Commented by bank.of.japan at 2007-04-24 18:30
飛車さん、どうもです。私の説明不足で、すみません。「タンス預金」の定義は、旧券から新券への交換比率(3月末、約75%)から、旧券のままとなっている残高(約20兆円弱)を指します。また、銀行券残高を細かく補足するなら日銀「営業毎旬報告」が参考になります。銀行券残高のGDP比は約8%が長期のトレンドで、90年代前半から上方かい離が始まりました。なお、受け・払いの処理ですが、日銀はこの手の作業は得意でありまして(笑い)、それこそ正確無比にこなすので、漏れはないと思います。
Commented by 飛車 at 2007-04-28 13:08 x
旧券残高が20兆円との事ですが、C券ですかD券の改良前ですか?機械選別されていますか?認識の誤差率はどれくらいですか?あと、お札の受払いの全体像ですね。「前期末流通枚数・今期発行枚数・今期回収枚数・期末流通枚数」という表にまとめたときに、今期発行枚数・今期回収枚数がとても大きい場合には、20兆円程度(20億枚)は誤差となってしまう可能性があります。回収された日銀券が選別され再度流通する流れが確立すると出入りの量はそれなりに膨らみます。諸外国と比較して日本のお札は異常に綺麗なのが有名です。

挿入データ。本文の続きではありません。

Pathway: Ribosome - Mixta intestinalis
KEGG pathway mint03010
Organism: Mixta intestinalis (Prokaryotes > Bacteria > Enterobacteria > Mixta)
Class: Genetic Information Processing > Translation

Genes
- rpsA_1 (C7M51_00748): 30S ribosomal protein S1 [K02945]
- rpsB (C7M51_00130): 30S ribosomal protein S2 [K02967]
- rpsC (C7M51_03916): 30S ribosomal protein S3 [K02982]
- rpsD (C7M51_03934): 30S ribosomal protein S4 [K02986]
- rpsE (C7M51_03927): 30S ribosomal protein S5 [K02988]
- rpsF (C7M51_02876): 30S ribosomal protein S6 [K02990]
- rpsG (C7M51_03903): 30S ribosomal protein S7 [K02992]
- rpsH (C7M51_03924): 30S ribosomal protein S8 [K02994]
- rpsJ (C7M51_03909): 30S ribosomal protein S10 [K02946]
- rpsK (C7M51_03933): 30S ribosomal protein S11 [K02948]
- rpsL (C7M51_03902): 30S ribosomal protein S12 [K02950]
- rpsM (C7M51_03932): 30S ribosomal protein S13 [K02952]
- rpsN (C7M51_03923): 30S ribosomal protein S14 [K02954]
- rpsO (C7M51_04064): 30S ribosomal protein S15 [K02956]
- rpsP (C7M51_02498): 30S ribosomal protein S16 [K02959]
- rpsQ (C7M51_03919): 30S ribosomal protein S17 [K02961]
- rpsR (C7M51_02874): 30S ribosomal protein S18 [K02963]
- rpsS (C7M51_03914): 30S ribosomal protein S19 [K02965]
- rpsU (C7M51_02771): 30S ribosomal protein S21 [K02970]
- rplA (C7M51_03137): 50S ribosomal protein L1 [K02863]
- rplB (C7M51_03913): 50S ribosomal protein L2 [K02886]
- rplC (C7M51_03910): 50S ribosomal protein L3 [K02906]
- rplD (C7M51_03911): 50S ribosomal protein L4 [K02926]
- rplE (C7M51_03922): 50S ribosomal protein L5 [K02931]
- rplF (C7M51_03925): 50S ribosomal protein L6 [K02933]
- rplL (C7M51_03135): 50S ribosomal protein L7/L12 [K02935]
- rplI (C7M51_02873): 50S ribosomal protein L9 [K02939]
- rplJ (C7M51_03136): 50S ribosomal protein L10 [K02864]
- rplK (C7M51_03138): 50S ribosomal protein L11 [K02867]
- rplM (C7M51_04007): 50S ribosomal protein L13 [K02871]
- rplN (C7M51_03920): 50S ribosomal protein L14 [K02874]
- rplO (C7M51_03929): 50S ribosomal protein L15 [K02876]
- rplP (C7M51_03917): 50S ribosomal protein L16 [K02878]
- rplQ (C7M51_03936): 50S ribosomal protein L17 [K02879]
- rplR (C7M51_03926): 50S ribosomal protein L18 [K02881]
- rplS (C7M51_02495): 50S ribosomal protein L19 [K02884]
- rplT (C7M51_01145): 50S ribosomal protein L20 [K02887]
- rplU (C7M51_04036): 50S ribosomal protein L21 [K02888]
- rplV (C7M51_03915): 50S ribosomal protein L22 [K02890]
- rplW (C7M51_03912): 50S ribosomal protein L23 [K02892]
- rplX (C7M51_03921): 50S ribosomal protein L24 [K02895]
- rplY (C7M51_02021): 50S ribosomal protein L25 [K02897]
- rpmA (C7M51_04037): 50S ribosomal protein L27 [K02899]
- rpmB (C7M51_03401): 50S ribosomal protein L28 [K02902]
- rpmC (C7M51_03918): 50S ribosomal protein L29 [K02904]
- rpmD (C7M51_03928): 50S ribosomal protein L30 [K02907]
- rpmE (C7M51_03266): 50S ribosomal protein L31 [K02909]
- rpmF (C7M51_00901): 50S ribosomal protein L32 [K02911]
- rpmG (C7M51_03400): 50S ribosomal protein L33 [K02913]
- rpmH (C7M51_03508): 50S ribosomal protein L34 [K02914]
- rpmI (C7M51_01144): 50S ribosomal protein L35 [K02916]
- rpmJ (C7M51_03931): 50S ribosomal protein L36 [K02919]
- C7M51_02481: 16S ribosomal RNA [K01977]
- C7M51_03111: 16S ribosomal RNA [K01977]
- C7M51_03954: 23S ribosomal RNA [K01980]
- C7M51_03238: 23S ribosomal RNA [K01980]
- C7M51_03957: 5S ribosomal RNA [K01985]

またいくら日銀が正確無比であっても、現実に1つ1つ数えて検品する事が不可能なお札の受払いが正確無比であるとは、僕にはとてもとても思えません。できる範囲内で精一杯正確にやっているとは思いますが。

ところで、8%トレンドの件、日銀の統計見ました。ざっと見た限り80年頃は7%近辺で1993年から乖離が始まっているように見えました。で、この頃からMB自体がGDP比で増加。MBを前年同月比で見るとざっくり日銀の政策スタンスが見えるわけで、発券済み通貨のGDP比は金融政策とGDPの反応の結果に過ぎないと思われます。
Commented by bank.of.japan at 2007-04-28 18:21 x
飛車さん、どうもです。旧券の券種はデータがあるかどうかいずれ調べてみます。なお「誤差」の定義がちょっと分かりにくいのですが、受け・払いの事務は、銀行窓口の金勘定のようにきちんと処理されているはずで、兆円単位の誤差が発生するとは考えにくいのですが。検品は機械処理のはずですが、あいにく現場を見たことはないです(基本的に部外者は立ち入り禁止)。トレンドの件ですが、当時は利下げ局面で、この緩和措置がMBのうち銀行券を増やしたのではないか、という推察でしょうか?
Commented by 飛車 at 2007-04-29 23:01 x
総額として市場に出ているお札が70兆でも、払い出しは1ヶ月に140兆、受入も140兆(月2回転)とかになる可能性はあるわけです。これだと年間に1680兆円の出入りになります。このとき20兆ずれるために必要な誤認率は1.2%くらいです。お札の出入りが多いとか、数年かけてならもっと低い誤認率でも20兆くらいすぐ狂います。お札が月に何回転するのか知りませんが、「みなが手持ち現金を減らそうと夜間金庫に突っ込むと、少なくとも市中銀行の出入りは増えます。市中銀行も同じように手持ち現金を減らして、年柄年中日銀と現金輸送車の出入りをするようになると、出入りは増えてしまうわけです。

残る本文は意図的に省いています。